Lorong-lorong sempitnya dipenuhi deretan kios yang menawarkan berbagai macam kebutuhan, mulai dari tas, sepatu, dan sebagainya. Tidak semua seragam, tidak semua rapi, namun justru dari ketidakteraturan itu muncul kehidupan yang otentik. Di balik meja-meja dagangan itu, ada para pedagang yang telah puluhan tahun menggantungkan hidupnya di sana. Mereka adalah penjaga tradisi, penganyam cerita yang tak terucapkan di setiap sudut pasar. Ada yang mewarisi kios dari orang tuanya, ada yang membangun usaha dari nol. 

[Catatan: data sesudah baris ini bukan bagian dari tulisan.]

Citric acid cycle in Bradyrhizobium yuanmingense CCBAU 05623
Subsystem of AGORA2 Bradyrhizobium yuanmingense CCBAU 05623, a genome-scale metabolic model of Bradyrhizobium yuanmingense CCBAU 05623, version 2.01. It holds 19 reactions and 22 genes.

1. aconitase (half-reaction A, Citrate hydro-lyase) (ACONTa), EC 4.2.1.3
   Citrate <-> cis-Aconitate + Water  (cytosol)
   Genes: IC58_RS19535 and unknown gene
   MetaNetX MNXR443

2. aconitase (half-reaction B, Isocitrate hydro-lyase) (ACONTb), EC 4.2.1.3
   cis-Aconitate + Water <-> Isocitrate  (cytosol)
   Genes: unknown gene and IC58_RS19535
   MetaNetX MNXR30609

3. Isocitrate lyase (ICL), EC 4.1.3.1
   Isocitrate -> glyoxylate + Succinate  (cytosol)
   Genes: IC58_RS09130
   MetaNetX MNXR31733

4. succinate dehydrogenase (SUCD1), EC 1.3.5.2
   Flavin adenine dinucleotide oxidized + Succinate <-> Flavin adenine dinucleotide reduced + Fumarate  (cytosol)
   Genes: IC58_RS13600 or IC58_RS13605 or (IC58_RS13615 and (IC58_RS37270 or IC58_RS13610 or IC58_RS37275) and unknown gene)
   MetaNetX MNXR82874

5. fumarate reductase (FRD2), EC 1.3.99.1
   Fumarate + Menaquinol 8 -> Menaquinone 8 + Succinate  (cytosol)
   Genes: (IC58_RS13610 or IC58_RS37270 or IC58_RS37275) or (IC58_RS13605 and IC58_RS13600 and unknown genes or ((IC58_RS37275 or IC58_RS13610 or IC58_RS37270) and IC58_RS13615)
   MetaNetX MNXR26704

6. succinate dehydrogenase (irreversible) (SUCDi), EC 1.3.5.2
   Ubiquinone-8 + Succinate -> Fumarate + Ubiquinol-8  (cytosol)
   Genes: (IC58_RS37275 or IC58_RS37270 or IC58_RS13610) or unknown genes and IC58_RS13605 and unknown gene and IC58_RS13600) or (IC58_RS13615 and (IC58_RS37275 or IC58_RS37270 or IC58_RS13610))
   MetaNetX MNXR69008

7. fumarate reductase (FRD3), EC 1.3.99.1
   2-Demethylmenaquinol 8 + Fumarate -> 2-Demethylmenaquinone 8 + Succinate  (cytosol)
   Genes: (IC58_RS13610 or IC58_RS37270 or IC58_RS37275) or unknown genes and IC58_RS13600 and IC58_RS13605 and unknown genes or ((IC58_RS37275 or IC58_RS13610 or IC58_RS37270) and IC58_RS13615)
   MetaNetX MNXR69006

8. succinyl-CoA synthetase (ADP-forming) (SUCOAS), EC 6.2.1.5
   ATP + Coenzyme A + Succinate <-> ADP + hydrogenphosphate + Succinyl-CoA  (cytosol)
   Genes: IC58_RS19475 and IC58_RS19465
   MetaNetX MNXR4958

9. 2-oxoglutarate synthase (rev) (OOR2r), EC 1.2.7.3
   Carbon dioxide + Reduced ferredoxin + Succinyl-CoA <-> 2-Oxoglutarate + Coenzyme A + Oxidized ferredoxin + proton  (cytosol)
   Genes: IC58_RS24380 or IC58_RS24385
   MetaNetX MNXR84838

10. 2-oxoglutarate dehydrogenase (r0163c), EC 1.2.4.2
   2-Oxoglutarate + proton + Thiamine diphosphate -> 3-Carboxy-1-hydroxypropyl-ThPP + Carbon dioxide  (cytosol)
   Genes: IC58_RS19460
   MetaNetX MNXR70375

11. 3-Carboxy-1-hydroxypropyl-ThPP:lipoamide (3CARLPDH), EC 1.2.4.2
   3-Carboxy-1-hydroxypropyl-ThPP + lipoamide <-> S-Succinyldihydrolipoamide + Thiamine diphosphate  (cytosol)
   Genes: IC58_RS19460
   MetaNetX MNXR79613

12. succinyl-CoA:enzyme N6-(dihydrolipoyl)lysine S-succinyltransferase, irreversible (r0556ci)
   dihydrolipoamide + Succinyl-CoA -> S-Succinyldihydrolipoamide + Coenzyme A  (cytosol)
   Genes: IC58_RS19450

13. fumarate reductase (FRD7), EC 1.3.99.1
   Fumarate + Ubiquinol-8 -> Ubiquinone-8 + Succinate  (cytosol)

14. Fumarase (FUM), EC 4.2.1.2
   Fumarate + Water <-> L-malate  (cytosol)
   Genes: IC58_RS30180 or IC58_RS09895
   Rhea 12463; KEGG R01082; MetaNetX MNXR99705

15. Malate Dehydrogenase (MDH), EC 1.1.1.299, 1.1.1.37
   L-malate + Nicotinamide adenine dinucleotide <-> proton + Nicotinamide adenine dinucleotide - reduced + Oxaloacetate  (cytosol)
   Genes: IC58_RS19480
   Rhea 21435; KEGG R00342; MetaNetX MNXR101439

16. Oxaloacetate synthase, reversible (OAASr), EC 2.3.3.1, 2.3.3.3, 4.1.3.7
   Citrate + Coenzyme A + proton <-> Acetyl-CoA + Water + Oxaloacetate  (cytosol)
   Genes: IC58_RS32070 or IC58_RS25410
   MetaNetX MNXR1298

17. phosphoenolpyruvate carboxykinase (PPCK), EC 4.1.1.49
   ATP + Oxaloacetate -> ADP + Carbon dioxide + Phosphoenolpyruvate  (cytosol)
   Genes: IC58_RS22885

18. malic enzyme (NAD) (ME1), EC 1.1.1.38
   L-malate + Nicotinamide adenine dinucleotide -> Carbon dioxide + Nicotinamide adenine dinucleotide - reduced + Pyruvate  (cytosol)
   Genes: IC58_RS10090 or IC58_RS01205
   MetaNetX MNXR3470

19. succinate dehyrdogenase (SUCD4), EC 1.3.99.1
   Flavin adenine dinucleotide reduced + Ubiquinone-8 <-> Flavin adenine dinucleotide oxidized + Ubiquinol-8  (cytosol)
   Genes: (IC58_RS13615 and (IC58_RS37275 or IC58_RS13610 or IC58_RS37270)) or IC58_RS13600 or IC58_RS13605
   MetaNetX MNXR84240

Pasar Kota Kembang mungkin tidak semegah mal-mal di kota besar, namun ia memiliki jiwa. Ia adalah simbol ketahanan ekonomi rakyat, tempat bertemunya berbagai lapisan masyarakat. Pasar Kota Kembang bukan hanya tempat untuk membeli, melainkan tempat bertemu. Tempat di mana orang tua dan anak bisa berbagi cerita sambil belanja. Tempat di mana pelanggan dan pedagang bukan sekadar transaksi, melainkan jalinan relasi yang terbentuk dari kebiasaan, keramahan, dan rasa saling percaya.

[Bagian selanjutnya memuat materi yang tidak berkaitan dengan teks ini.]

Pathway: Cationic antimicrobial peptide (CAMP) resistance - Maribacter sp. MJ134
KEGG pathway mare01503
Organism: Maribacter sp. MJ134 (Prokaryotes > Bacteria > Bacteroidota > Maribacter)
Only part of this genome's gene assignments is listed here.
Class: Human Diseases > Drug resistance: antimicrobial

## Interactions and regulation (reference wiring, genes placed by orthology)
EJ994_05040 [lpxA] activates KDO2-lipid A.

## Genes
EJ994_05040: acyl-ACP--UDP-N-acetylglucosamine O-acyltransferase [K00677; EC 2.3.1.129]
EJ994_06680: N-acetylmuramoyl-L-alanine amidase [K01448; EC 3.5.1.28]
EJ994_14130: N-acetylmuramoyl-L-alanine amidase [K01448; EC 3.5.1.28]
EJ994_16130: N-acetylmuramoyl-L-alanine amidase [K01448; EC 3.5.1.28]
EJ994_00325: peptidylprolyl isomerase [K03767; EC 5.2.1.8]
EJ994_06955: peptidylprolyl isomerase [K03767; EC 5.2.1.8]
EJ994_08215: peptidylprolyl isomerase [K03767; EC 5.2.1.8]
EJ994_03695: PDZ domain-containing protein [K04771; EC 3.4.21.107]
EJ994_12955: Do family serine endopeptidase [K04771; EC 3.4.21.107]
EJ994_15785: trypsin-like serine protease [K04771; EC 3.4.21.107]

Kini, tantangan terbesar pasar ini bukan hanya minimnya pengunjung, tetapi juga narasi kota yang tak lagi menyertakan pasar tradisional dalam rencana masa depannya. Ketika Bandung menata dirinya menjadi “kota kreatif” dan “kota wisata”, Pasar Kota Kembang nyaris luput dari percakapan.

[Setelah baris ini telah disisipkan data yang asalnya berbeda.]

C5 isoprenoid biosynthesis, non-mevalonate pathway (module M00096, partly present)
1) D-Glyceraldehyde 3-phosphate + Pyruvate <=> 1-Deoxy-D-xylulose 5-phosphate. Pyruvate + D-Glyceraldehyde 3-phosphate <=> 1-Deoxy-D-xylulose 5-phosphate + CO2 (R05636, EC 2.2.1.7). Catalysed by 1-deoxy-D-xylulose-5-phosphate synthase: dxs (IC614_00345).
2) 1-Deoxy-D-xylulose 5-phosphate <=> 2-C-Methyl-D-erythritol 4-phosphate. 2-C-Methyl-D-erythritol 4-phosphate + NADP+ <=> 1-Deoxy-D-xylulose 5-phosphate + NADPH + H+ (R05688, EC 1.1.1.267). Catalysed by 1-deoxy-D-xylulose-5-phosphate reductoisomerase: IC614_03765.
3) 2-C-Methyl-D-erythritol 4-phosphate <=> 4-(Cytidine 5'-diphospho)-2-C-methyl-D-erythritol. 2-C-Methyl-D-erythritol 4-phosphate + CTP <=> 4-(Cytidine 5'-diphospho)-2-C-methyl-D-erythritol + Diphosphate (R05633, EC 2.7.7.60). Catalysed by 2-C-methyl-D-erythritol 4-phosphate cytidylyltransferase / 2-C-methyl-D-erythritol 2,4-cyclodiphosphate synthase: IC614_03605.
4) 4-(Cytidine 5'-diphospho)-2-C-methyl-D-erythritol <=> 2-Phospho-4-(cytidine 5'-diphospho)-2-C-methyl-D-erythritol. 4-(Cytidine 5'-diphospho)-2-C-methyl-D-erythritol + ATP <=> 2-Phospho-4-(cytidine 5'-diphospho)-2-C-methyl-D-erythritol + ADP (R05634, EC 2.7.1.148). Catalysed by 4-diphosphocytidyl-2-C-methyl-D-erythritol kinase: IC614_04495.
5) 2-Phospho-4-(cytidine 5'-diphospho)-2-C-methyl-D-erythritol <=> 2-C-Methyl-D-erythritol 2,4-cyclodiphosphate. 2-Phospho-4-(cytidine 5'-diphospho)-2-C-methyl-D-erythritol <=> 2-C-Methyl-D-erythritol 2,4-cyclodiphosphate + CMP (R05637, EC 4.6.1.12). Catalysed by 2-C-methyl-D-erythritol 4-phosphate cytidylyltransferase / 2-C-methyl-D-erythritol 2,4-cyclodiphosphate synthase: IC614_03605.
6) 2-C-Methyl-D-erythritol 2,4-cyclodiphosphate <=> 1-Hydroxy-2-methyl-2-butenyl 4-diphosphate. 2-C-Methyl-D-erythritol 2,4-cyclodiphosphate + 2 Reduced ferredoxin <=> 1-Hydroxy-2-methyl-2-butenyl 4-diphosphate + H2O + 2 Oxidized ferredoxin (R08689, EC 1.17.7.1). Catalysed by (E)-4-hydroxy-3-methylbut-2-enyl-diphosphate synthase: ispG (IC614_10460). Alternatively: 1-Hydroxy-2-methyl-2-butenyl 4-diphosphate + H2O + Oxidized flavodoxin <=> 2-C-Methyl-D-erythritol 2,4-cyclodiphosphate + Reduced flavodoxin (R10859, EC 1.17.7.3). Catalysed by (E)-4-hydroxy-3-methylbut-2-enyl-diphosphate synthase: ispG.
7) 1-Hydroxy-2-methyl-2-butenyl 4-diphosphate <=> Isopentenyl diphosphate. 1-Hydroxy-2-methyl-2-butenyl 4-diphosphate + 2 Reduced ferredoxin + 2 H+ <=> Isopentenyl diphosphate + 2 Oxidized ferredoxin + H2O (R05884, EC 1.17.7.4). Catalysed by 4-hydroxy-3-methylbut-2-en-1-yl diphosphate reductase: ispH (IC614_04745).
8) Isopentenyl diphosphate <=> Dimethylallyl diphosphate. Reaction R01123. No gene of this genome is placed on this step.

Lysine biosynthesis, DAP aminotransferase pathway, aspartate => lysine (module M00527, partly present)
1) L-Aspartate <=> 4-Phospho-L-aspartate. ATP + L-Aspartate <=> ADP + 4-Phospho-L-aspartate (R00480, EC 2.7.2.4). Catalysed by aspartate kinase: IC614_11635.
2) 4-Phospho-L-aspartate <=> L-Aspartate 4-semialdehyde. L-Aspartate 4-semialdehyde + Orthophosphate + NADP+ <=> 4-Phospho-L-aspartate + NADPH + H+ (R02291, EC 1.2.1.11). Catalysed by aspartate-semialdehyde dehydrogenase: IC614_04170.
3) L-Aspartate 4-semialdehyde <=> (2S,4S)-4-Hydroxy-2,3,4,5-tetrahydrodipicolinate. L-Aspartate 4-semialdehyde + Pyruvate <=> (2S,4S)-4-Hydroxy-2,3,4,5-tetrahydrodipicolinate + H2O (R10147, EC 4.3.3.7). Catalysed by 4-hydroxy-tetrahydrodipicolinate synthase: IC614_03475.
4) (2S,4S)-4-Hydroxy-2,3,4,5-tetrahydrodipicolinate <=> 2,3,4,5-Tetrahydrodipicolinate. 2,3,4,5-Tetrahydrodipicolinate + NAD+ + H2O <=> (2S,4S)-4-Hydroxy-2,3,4,5-tetrahydrodipicolinate + NADH + H+ (R04198, EC 1.17.1.8). Catalysed by 4-hydroxy-tetrahydrodipicolinate reductase: IC614_06090. Alternatively: 2,3,4,5-Tetrahydrodipicolinate + NADP+ + H2O <=> (2S,4S)-4-Hydroxy-2,3,4,5-tetrahydrodipicolinate + NADPH + H+ (R04199, EC 1.17.1.8). Catalysed by 4-hydroxy-tetrahydrodipicolinate reductase: IC614_06090.
5) 2,3,4,5-Tetrahydrodipicolinate <=> LL-2,6-Diaminoheptanedioate. Reaction R07613. No gene of this genome is placed on this step.
6) LL-2,6-Diaminoheptanedioate <=> meso-2,6-Diaminoheptanedioate (R02735, EC 5.1.1.7). Catalysed by diaminopimelate epimerase: IC614_04225.
7) meso-2,6-Diaminoheptanedioate <=> L-Lysine. meso-2,6-Diaminoheptanedioate <=> L-Lysine + CO2 (R00451, EC 4.1.1.20). Catalysed by diaminopimelate decarboxylase: lysA (IC614_01385), IC614_03270.

Heme biosynthesis, plants and bacteria, glutamate => heme (module M00121, partly present)
1) L-Glutamate <=> L-Glutamyl-tRNA(Glu). tRNA(Glu) + L-Glutamate + ATP <=> L-Glutamyl-tRNA(Glu) + Diphosphate + AMP (R05578, EC 6.1.1.17). Catalysed by glutamyl-tRNA synthetase: IC614_02690, IC614_10170.
2) L-Glutamyl-tRNA(Glu) <=> (S)-4-Amino-5-oxopentanoate. Reaction R04109. No gene of this genome is placed on this step.
3) (S)-4-Amino-5-oxopentanoate <=> 5-Aminolevulinate. Reaction R02272. No gene of this genome is placed on this step.
4) 5-Aminolevulinate <=> Porphobilinogen. 2 5-Aminolevulinate <=> Porphobilinogen + 2 H2O (R00036, EC 4.2.1.24). Catalysed by porphobilinogen synthase: hemB (IC614_01825).
5) Porphobilinogen <=> Hydroxymethylbilane. 4 Porphobilinogen + H2O <=> Hydroxymethylbilane + 4 Ammonia (R00084, EC 2.5.1.61). Catalysed by hydroxymethylbilane synthase: hemC (IC614_09210).
6) Hydroxymethylbilane <=> Uroporphyrinogen III. Hydroxymethylbilane <=> Uroporphyrinogen III + H2O (R03165, EC 4.2.1.75). Catalysed by uroporphyrinogen-III synthase: IC614_09215.
7) Uroporphyrinogen III <=> Coproporphyrinogen III. Uroporphyrinogen III <=> Coproporphyrinogen III + 4 CO2 (R03197, EC 4.1.1.37). Catalysed by uroporphyrinogen decarboxylase: IC614_09380.
8) Coproporphyrinogen III <=> Protoporphyrinogen IX. Coproporphyrinogen III + Oxygen <=> Protoporphyrinogen IX + 2 CO2 + 2 H2O (R03220, EC 1.3.3.3). Catalysed by coproporphyrinogen III oxidase: hemF (IC614_05220).
9) Protoporphyrinogen IX => Protoporphyrin. Protoporphyrinogen IX + 3 Acceptor <=> Protoporphyrin + 3 Reduced acceptor (R12605, EC 1.3.99.-). Catalysed by protoporphyrinogen IX oxidase: IC614_09375.
10) Protoporphyrin <=> Heme. Protoporphyrin + Fe2+ <=> Heme + 2 H+ (R00310, EC 4.98.1.1). Catalysed by protoporphyrin/coproporphyrin ferrochelatase: IC614_10985.

Ubiquinone biosynthesis, prokaryotes, chorismate (+ polyprenyl-PP) => ubiquinol (module M00117, partly present)
1) Chorismate <=> 4-Hydroxybenzoate. Reaction R01302. No gene of this genome is placed on this step.
2) 4-Hydroxybenzoate + all-trans-Polyprenyl diphosphate <=> 4-Hydroxy-3-polyprenylbenzoate. all-trans-Polyprenyl diphosphate + 4-Hydroxybenzoate <=> 4-Hydroxy-3-polyprenylbenzoate + Diphosphate (R05000, EC 2.5.1.39). Catalysed by 4-hydroxybenzoate polyprenyltransferase: IC614_11910.
3) 4-Hydroxy-3-polyprenylbenzoate <=> 2-Polyprenylphenol. Reaction R04985. No gene of this genome is placed on this step.
4) 2-Polyprenylphenol <=> 2-Polyprenyl-6-hydroxyphenol. Reaction R08768. No gene of this genome is placed on this step.
5) 2-Polyprenyl-6-hydroxyphenol <=> 2-Polyprenyl-6-methoxyphenol. 2-Polyprenyl-6-hydroxyphenol + S-Adenosyl-L-methionine <=> 2-Polyprenyl-6-methoxyphenol + S-Adenosyl-L-homocysteine (R08769, EC 2.1.1.222). Catalysed by 2-polyprenyl-6-hydroxyphenyl methylase / 3-demethylubiquinone-9 3-methyltransferase: ubiG (IC614_11640).
6) 2-Polyprenyl-6-methoxyphenol <=> 2-Methoxy-6-all-trans-polyprenyl-1,4-benzoquinol. 2-Polyprenyl-6-methoxyphenol + Oxygen <=> 2-Methoxy-6-all-trans-polyprenyl-1,4-benzoquinol + H2O (R12658, EC 1.14.13.-). Catalysed by 2-octaprenyl-6-methoxyphenol hydroxylase: IC614_09280.
7) 2-Methoxy-6-all-trans-polyprenyl-1,4-benzoquinol <=> 5-Methoxy-2-methyl-3-(all-trans-polyprenyl)benzene-1,4-diol. S-Adenosyl-L-methionine + 2-Methoxy-6-all-trans-polyprenyl-1,4-benzoquinol <=> S-Adenosyl-L-homocysteine + 5-Methoxy-2-methyl-3-(all-trans-polyprenyl)benzene-1,4-diol (R09737, EC 2.1.1.201). Catalysed by demethylmenaquinone methyltransferase / 2-methoxy-6-polyprenyl-1,4-benzoquinol methylase: IC614_04940.
8) 5-Methoxy-2-methyl-3-(all-trans-polyprenyl)benzene-1,4-diol <=> 3-Demethylubiquinol. 5-Methoxy-2-methyl-3-(all-trans-polyprenyl)benzene-1,4-diol + Reduced acceptor + Oxygen <=> 3-Demethylubiquinol + Acceptor + H2O (R12067, EC 1.14.99.60). Catalysed by 3-demethoxyubiquinol 3-hydroxylase: IC614_07430.
9) 3-Demethylubiquinol <=> Ubiquinol. S-Adenosyl-L-methionine + 3-Demethylubiquinol <=> S-Adenosyl-L-homocysteine + Ubiquinol (R12657, EC 2.1.1.64). Catalysed by 2-polyprenyl-6-hydroxyphenyl methylase / 3-demethylubiquinone-9 3-methyltransferase: ubiG.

Hingga saat ini, Pasar Kota Kembang terus berdenyut, menjadi saksi bisu perkembangan ekonomi dan sosial Bandung. Ia bukan hanya sebuah bangunan, melainkan sebuah warisan hidup yang merekam sejarah, dan kearifan lokal. Setiap sudutnya menyimpan cerita, setiap pedagangnya adalah penjaga tradisi yang tak ternilai harganya. Pasar ini adalah pengingat bahwa di tengah hiruk pikuk modernisasi, ada akar sejarah yang tak boleh dilupakan, sebuah jantung kota yang tak pernah berhenti berdetak.